VOGLIONO REFERENDUM PER ANNESSIONE ALLA RUSSIA
DONETSK, Ucraina – Poco dopo l’arresto del leader pro-russo della regione dell’Ucraina orientale di Donetsk, Pavlo Gubarev, centinaia di cittadini si sono raccolti nei pressi dell’edificio dei servizi ucraina per protestare contro l’arresto.
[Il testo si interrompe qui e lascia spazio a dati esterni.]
Guanine deaminase (guaD, b2883, UniProt P76641); also called Guanase, Guanine aminase, Guanine aminohydrolase, GAH

Organism: Escherichia coli K-12 MG1655
EC: 3.5.4.3
Location: Cytoplasmic
General function: Involved in hydrolase activity
Specific function: Catalyzes the hydrolytic deamination of guanine, producing xanthine and ammonia

Metabolites:
Ammonia; Ammonium; Guanine; Hydrogen ion; Water; Xanthine

Gene Ontology:
Function: binding; catalytic activity; cation binding; guanine deaminase activity; hydrolase activity; hydrolase activity, acting on carbon-nitrogen (but not peptide) bonds; hydrolase activity, acting on carbon-nitrogen (but not peptide) bonds, in cyclic amidines; ion binding; metal ion binding; transition metal ion binding; zinc ion binding

References:
PMID 9278503, PMID 16738553, PMID 10913105
Application:
- analysis (comparison of glycolytic and chitinolytic enzyme activities between desert and oasis flies of Phlebotomus papatasi to evaluate potential differences in susceptibility to infection with Leishmania major); Phlebotomus papatasi [Jacobson 2007]
- analysis (determinantion of alpha-galactosidase A activity in samples from patients with Fabry disease and healthy controls. Average enzyme activity in dried blood spot samples prepared using EDTA tubes is higher compared to those spotted directly irrespective of disease status); Homo sapiens [Olivova 2009]
- biotechnology (Concavalin A-alpha-galactosidase complex entrapped in calcium alginate and crosslinked Concavalin A-alpha-galactosidase complex entrapped calcium alginate retain 74 and 61% activity, respectively. Crosslinked Concavalin A-alpha-galactosidase entrapped complex exhibit enhanced thermostability and show 62% of activity (38%) after 360 min at 65°C. Entrapped crosslinked Concavalin A-alpha-galactosidase complex preparation is superior in the continuous hydrolysis of oligosaccharides in soymilk by batch processes compared to the other entrapped preparations); Aspergillus terreus [Shankar 2011]
- degradation (enzyme completely hydrolyzes raffinose and stachyose present in soybeans and kidney beans at 50°C within 60 min); Rhizomucor miehei [Katrolia 2012]
- medicine (Fabry disease is a X-linked inborn error of glycolipid metabolism caused by deficiency of the lysosomal enzyme alpha-galactosidase A. An improved method of production of recombinant alpha-galactosidase A for use in humans is needed in order to develop new approaches for enzyme therapy. Purified recombinant enzyme is taken up by fibroblasts derived from fabry disease patients and normal enzyme levels can be restored under theses conditions); Homo sapiens [Chen 2000b]
- medicine (Fabry disease is a lysosomal storage disorder caused by deficient lysosomal alpha-galactosidase A activity. Rapid degradation of mutant R301Q is observed in TgM/KO mouse fibroblasts treated with brefeldin A, and the amount of R301Q enzyme markedly increases by pretreatment with 1-deoxygalactonojirimycin starting 12 h prior to addition of brefeldin A. The enhancement of alpha-galactosidase A activity and its protein level by 1-deoxygalactonojirimycin-treatment is selectively observed in brefeldin A-treated COS-7 cells expressing R301Q); Homo sapiens [Hamanaka 2008]
- medicine (Fabry disease is an X-linked genetic disorder resulting from a deficiency of alpha-galactosidase activity. Correlation of structural changes and clinical and biochemical phenotypes is demonstrated. Structural investigation is useful for elucidating the bases of Fabry disease and clinical treatment); Homo sapiens [Matsuzawa 2005]
- medicine (T-cells from normal controls resond with 28% increase in alpha-galactosidase activity to treatment with 1-deoxygalactonojirimycin. In cells from patients with Fabry disease, response depends on he mutantion and ranges from no increase to fully normal activity. In normal cells and in cells from patients responding more than 25%, an increase in the mature lysosomal form of enzyme is observed after treatment. In the group of intermediate respoders with increases of 7-25% in activity upon treatment, an increase in protein stain but incomplete processing of the enzyme to the mature form is detected); Homo sapiens [Shin 2008]
- medicine (determinantion of alpha-galactosidase A activity in samples from patients with Fabry disease and healthy controls. Average enzyme activity in dried blood spot samples prepared using EDTA tubes is higher compared to those spotted directly irrespective of disease status); Homo sapiens [Olivova 2009]
- medicine (enzyme activity is detected in unstimulated whole saliva and mainly due to isoform A activity. Activity is higher in unclarified samples than in clarified ones and shows wide daily variations. Activity in whole salivea is significantly higher than in glandular saliva. There is no difference in activity according to gender, blood type, and secretor status); Homo sapiens [Oh 2008]
- medicine (in male patients with Fabry disease, an X-linked disorder of glycosphingolipid metabolism caused by deficient activity of the lysosomal enzyme alpha-galactosidase A, treatment with agalsidase alfa, i.e. alpha-galactosidase A produced by gene activation in a human cell line, does not affect proteinuria. Agalsidase alfa may stabilize kidney function); Homo sapiens [West 2009]
- medicine (in patients with sporadic Parkinson's disease, the activities of alpha-D-galactosidase A are significantly decreased, compared to age- and sex-matched healthy controls. No significant differences in activities of other ten lysosomal acid hydrolases are observed); Homo sapiens [Wu 2008]
- medicine (seroconversion from blood group B to 0 of human erythrocytes); Coffea sp. [Zhu 1996]
- medicine (the enzyme is used for Fabry disease diagnosis, since in leukocytes, pre-incubation at 50°C for 60 min is effective to differentiate Fabry disease patients from healthy controls); Homo sapiens [Daitx 2015]
- medicine (transgenic mouse expressing human mutant alpha-galactosidase R301Q in an endogenous enzyme deficient background is a biochemical animal model for studying active site specific chaperone therapy for Fabry disease); Homo sapiens [Ishii 2004]
- molecular biology (alpha-galactosidase is used as a simple yet powerful reporter enzyme system in Saccharopolyspora erythraea. This reporter sytem has the distinct advantage of quantitatively measuring the level of alpha-galactosidase activity quickly and easily from culture supernatant); Saccharopolyspora erythraea [Post 2005]
- nutrition; Trametes cinnabarina, Coffea sp. [Mitsutomi 1985, Kuo 1983]
- nutrition (beet sugar refining); Umbelopsis vinacea [Crueger 1984, Shibuya 1997]
- nutrition (food ingredients containing alpha-1,6-galactoside bond elicit gastrointestinal disturbances in monogastric animals, including humans. Pretreatment of such ingredients with alpha-galactosidase has the potential to alleviate this condition); Caldanaerobius polysaccharolyticus [King 2002]
- nutrition (in soymilk, Lactobacillus curvatus R08 completely hydrolyzes the non-digestive oligosaccharides after 18-24 h of fermentation. The abilities to degrade raffinose sugars and, particularly, to produce organic acids from sugar, could contribute to reductions in the anti-nutritional properties of soy, and to the accumulation of compounds with beneficial properties during food processing); Latilactobacillus curvatus [Yoon 2008]
- nutrition (in soymilk, Leuconostoc mesenteroides JK55 completely hydrolyzes the non-digestive oligosaccharides after 18-24 h of fermentation. The abilities to degrade raffinose sugars and, particularly, to produce organic acids from sugar, could contribute to reductions in the anti-nutritional properties of soy, and to the accumulation of compounds with beneficial properties during food processing); Leuconostoc mesenteroides [Yoon 2008]
- nutrition (incubation of intracellular enzyme with soy milk for 6 h at 55°C reduces stachyose and raffinose amounts by 100% and 73%, respectively); Debaryomyces hansenii [Viana 2009]
- nutrition (potential for the removal of raffinose and stachyose from soymilk); Pleurotus floridanus [Ramalingam 2007]
- nutrition (soymilk processing); Trametes cinnabarina [Ohtakara 1984]
- synthesis (production of extracellular alpha-galactosidase by solid-state fermentation. Soybean flour is the best solid substrate, and packed-bed bioreactors perform well giving a yield of 197 U/gds, with a forced aeration of 2 vvm. Highest yield is obtained after 96 h of incubation); Streptomyces griseoloalbus [Anisha 2008]
- synthesis (the mutant is an efficient alpha-galactosynthase producing different galactosylated disaccharides from beta-galactosyl-azide donors and 4-nitrophenyl-alpha-and beta-glycosides as acceptors); Thermotoga maritima [Cobucci-Ponzano 2011]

Alcuni manifestanti sono stati arrestati e messi in un bus della polizia, ma i manifestanti hanno fermato diversi minibus e due filobus per bloccare l’autobus della polizia. Circa 30 minuti più tardi la polizia si è arresta e ha rilasciato i detenuti.
I manifestanti hanno cantato “Russia”, “Putin”, “Gubarev” e “Libertà”. La protesta è andata avanti per un paio di ore.
Gubarev come governatore auto-proclamato ha richiesto un referendum sullo status territoriale di Donetsk e il non riconoscimento delle autorità di Kiev e del governatore nominato dal governo centrale, l’oligarca Serhiy Taruta.
“Ora sempre più persone verranno a manifestare, perché se lui (Gubarev) viene portato a Kiev, lo uccideranno”, dice Oleksiy Matviychuk, un operaio edile che partecipa alla protesta di Donetsk.
«Ma non lasceremo che accada, metà della città verrà qui, e questo è esattamente ciò che accadrà ora. Kiev avrà paura quando i minatori verranno a protestare presto”, ha aggiunto.
Altri dicono che vogliono le leggi uguali per tutti: “Vengono applicati due pesi e due, è ovvio. Lui è accusato di sequestro di edifici amministrativi, ma questo è esattamente ciò che la gente a Kiev ha fatto, perché sono liberi allora?”, dice un altro manifestante, Viktor Shalgunov.
“Siamo qui per la giustizia, questo è tutto”, ha detto.
Dopo la Crimea, Donetsk.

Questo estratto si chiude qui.